The Problem with Fast Fashion

As fast fashion continues unabated, questions need to be asked: who is responsible for regulating the industry? Is it the companies themselves who are now facing a time of uncertainty, unable to squeeze margins much more than they already have and now require a new way to be profitable? Or is it the consumer? Firms will always state that thy provide what customers want but are customers always aware of the implications of their actions or do they just believe that companies are already behaving in the ”correct” manner? Or does this problem require legislative measures that will force both firms and customers alike to behave in a different way? This paper seeks to answer some of these questions.


Between 2002 and 2006, there was a 33%increase in the amount of clothing bought in the UK (Siegle, 2011) (Ethical Fashion Forum). The average person goes through about 35kg of textiles a year, most of which is clothing and is thrown away within a year of purchase. In 2005 this resulted in 1.2 million tonnes of clothing going to landfill (Siegle, 2008). The UK has legislation regarding the disposal of electric waste items forcing companies to take responsibility for the waste caused by the sale of electronic goods and there is no reason why this could not also apply to fashion retailers (Environment Agency, 2007). Value retailers sell their clothing cheaply usually stating that economies of scale allow consumers to benefit from lower prices. What such companies are less quick to divulge is that the fast fashion trend has also led to lower standards both in the quality of materials used and also in the quality of the finished product (Siegle, 2008). As consumers, they are happy to accept low prices paid for goods but know nothing of the value of those goods (Crewe, 2008).

Another issue is the lack of diversity of materials used in fashion with cotton and polyester dominating the market, providing about 80% of the global textile market (Fletcher, 2009). Increasing global shocks, however, have not led to an increased diversification of resource materials. Firms seem reluctant or unable to innovate. In a wider context, the lack of diversity has ramifications far beyond fashion into the integrity of ecosystems and livelihoods of people living in producing and supplier countries.

This paper explores fast fashion through a Corporate Social Responsibility (CSR) lens. Fast fashion is deeply intertwined with political ecology and the changing nature of the relationship between political, social and economic factors and the environment is affecting the way that companies operate. CSR is business’ way of coming to terms with these pressures and in this case the complexity of environmental and social issues connected with the fashion industry. The main focus will be on the environmental impact of the fashion industry and the various ways that businesses are coming to terms with them. It will touch upon the changing nature of the relationship between the firm and society with particular reference to the fashion’s reliance on raw materials and the potential impact of climate change – an increasingly topical subject. It will also address some of the social factors as they are often closely linked with the environment.
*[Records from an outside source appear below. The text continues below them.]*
Organism: Homo sapiens
Source: miEAA, miRTarBase mature

microRNAs (85):
hsa-miR-4520-3p, hsa-miR-7-5p, hsa-miR-143-3p, hsa-miR-6763-5p, hsa-miR-548m, hsa-miR-3175, hsa-miR-548t-5p, hsa-miR-4698, hsa-miR-130b-3p, hsa-miR-6077, hsa-miR-130a-3p, hsa-miR-548aj-5p, hsa-miR-548az-5p, hsa-miR-6751-5p, hsa-miR-491-5p, hsa-miR-1243, hsa-miR-1275, hsa-miR-152-3p, hsa-miR-7109-5p, hsa-miR-4295, hsa-miR-889-5p, hsa-miR-4770, hsa-miR-301a-3p, hsa-miR-939-5p, hsa-miR-3666,
hsa-miR-19a-3p, hsa-miR-571, hsa-miR-200c-3p, hsa-miR-548aw, hsa-miR-4708-5p, hsa-miR-376c-3p, hsa-miR-1293, hsa-miR-7110-5p, hsa-miR-6803-5p, hsa-miR-654-5p, hsa-miR-604, hsa-miR-548g-5p, hsa-miR-301b-3p, hsa-miR-454-3p, hsa-miR-148b-3p, hsa-miR-6769a-5p, hsa-miR-6088, hsa-miR-223-3p, hsa-miR-6842-5p, hsa-miR-4638-3p, hsa-miR-3143, hsa-miR-3654, hsa-miR-4665-5p, hsa-miR-548f-5p, hsa-miR-6762-3p,
hsa-miR-6835-5p, hsa-miR-548n, hsa-miR-21-5p, hsa-miR-33a-5p, hsa-miR-6752-5p, hsa-miR-495-5p, hsa-miR-3150a-3p, hsa-miR-4483, hsa-miR-608, hsa-miR-4651, hsa-miR-92a-2-5p, hsa-miR-4803, hsa-miR-548ag, hsa-miR-1343-5p, hsa-miR-6769b-5p, hsa-miR-3613-3p, hsa-miR-19b-3p, hsa-miR-548ai, hsa-miR-409-3p, hsa-miR-6825-5p, hsa-miR-302c-5p, hsa-miR-33b-5p, hsa-miR-647, hsa-miR-541-3p, hsa-miR-548x-5p,
hsa-miR-148a-3p, hsa-miR-429, hsa-miR-570-5p, hsa-miR-5197-5p, hsa-miR-200b-3p, hsa-miR-432-3p, hsa-miR-4259, hsa-miR-548ba, hsa-miR-1468-3p, hsa-miR-552-5p

microRNA set: SECISBP2L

The environmental question is a key one to address with regards to the long term sustainability of this multi-billion pound industry; yet short of stifling the fashion, companies should be using this shift to call upon the creativity of their designers, materials specialists and suppliers to embrace the technological innovations that have been taking place in the textile industry (Forum for the Future, 2011). The aim is to answer the following hypothesis:

  • Faced with increasing pressure on resources caused by a rise in global demand, combined with factors related to climate change, fashion companies are adapting their operations, increasingly taking environmental and social impacts into consideration.

To reach that point, fashion will have to directly confront issues long ignored. While existing literature points towards ethical or environmental issues, a holistic approach to issues is needed if companies are to adapt for the future.